If you are a Christian leader, you serve at the pleasure of the King. Not to get ahead, not to be honored, not to be famous, not to have power, not to plaster your face and name on everything you do.* You are under the authority of the King, and you serve at His pleasure.
This is the essence of Jesus’ prayer, “Your Kingdom come, Your will be done on earth as it is in heaven.” (Matthew 6:10)
It’s also the understanding of the Roman officer who came to Jesus requesting healing for his servant in Matthew 8:8-9:
8 But the centurion replied, “Lord, I am not worthy to have you come under my roof, but only say the word, and my servant will be healed.
9 For I too am a man under authority, with soldiers under me. And I say to one, ‘Go,’ and he goes, and to another, ‘Come,’ and he comes, and to my servant, ‘Do this,’ and he does it.” – ESV
Humility in leadership helps us to avoid the foolish mistakes that arise from arrogance. It’s the attitude behind James 4:6 and many other verses of Scripture: “God opposes the proud, but gives grace to the humble.” If you are leading on behalf of Christ, you definitely don’t want Him to be against you as you go.
Christian Leaders must have humility if they are to truly be effective. They must understand that they are under authority and represent the King. Sometimes that means serving in a place of honor, as a paid, full time Pastor or Staff Member. Sometimes that means serving in a place that does not have the same visibility or recognition. Sometimes it means picking up and moving across the country.

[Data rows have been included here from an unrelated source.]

MapMan bin: Protein translocation > peroxisome
Species: Micromonas commoda
Database: MapMan bin assignment (PLAZA 5.0)
Identifier: 23.4
Parent terms: is a Protein translocation
Child terms with annotated genes: Protein translocation > peroxisome > importomer translocation system (9); Protein translocation > peroxisome > PEX19 insertion system (2)

Protein translocation > peroxisome > importomer translocation system (9):
MCO04G191, MCO12G124, MCO05G026, MCO15G241, MCO03G543, MCO16G131, MCO15G120, MCO13G338, MCO09G554

Protein translocation > peroxisome > PEX19 insertion system (2):
MCO09G718, MCO13G283
A KEGG organism pathway
Organism: Mycolicibacter minnesotensis (Prokaryotes > Bacteria > Actinomycetota > Mycolicibacter)

Genes:
* wecA (MMIN_29010): decaprenyl-phosphate N-acetylglucosaminephosphotransferase [K02851; EC 2.7.8.33, 2.7.8.35]

Name of this pathway: O-Antigen repeat unit biosynthesis - Mycolicibacter minnesotensis
KEGG pathway mmin00542
Class: Metabolism > Glycan biosynthesis and metabolism

O-antigen is a repetitive glycan polymer synthesized as the most variable part in the lipopolysaccharide (LPS) biosynthesis (map00541). Structural diversity of O-antigen repeat units results from genetic diversity as summarized here for completely sequenced Escherichia coli genomes, many of which are for pathogenic strains.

Humility is not a word that means “weakness” or “lack of confidence” or “low self-esteem.” It is a word that conveys the idea that we understand that we are under the authority of One who is greater than us. We go at His pleasure; we serve at His pleasure; we do whatever He calls us to do. Our responsibility is to see His will done rather than our will done on earth as it is in heaven.
I had a Professor in Seminary who told us about his first, official, paid position in ministry. He had just graduated with a Master’s degree, and was excited to start serving on a Church staff. The Monday of his first week at the Church, he was given his first assignment: Clean up the vomit of a kid who had thrown up in the Church van the night before.
Welcome to ministry. If our King grabs a towel and tells us, “This is how to lead,” then we join Him and start washing feet. If a task is given to us by the King, no matter how menial or grandiose, it is an honorable thing for us to be doing. The honor is in the fact that we are doing something on behalf of and in the name of the One who is worthy of all honor.
Humility is a “Backpack Essential” for Christian Leaders. We are not the King. We serve at the pleasure of the King.
* (I’m not talking about your name and face on promotional materials or websites. I’m talking about an ongoing need for recognition.)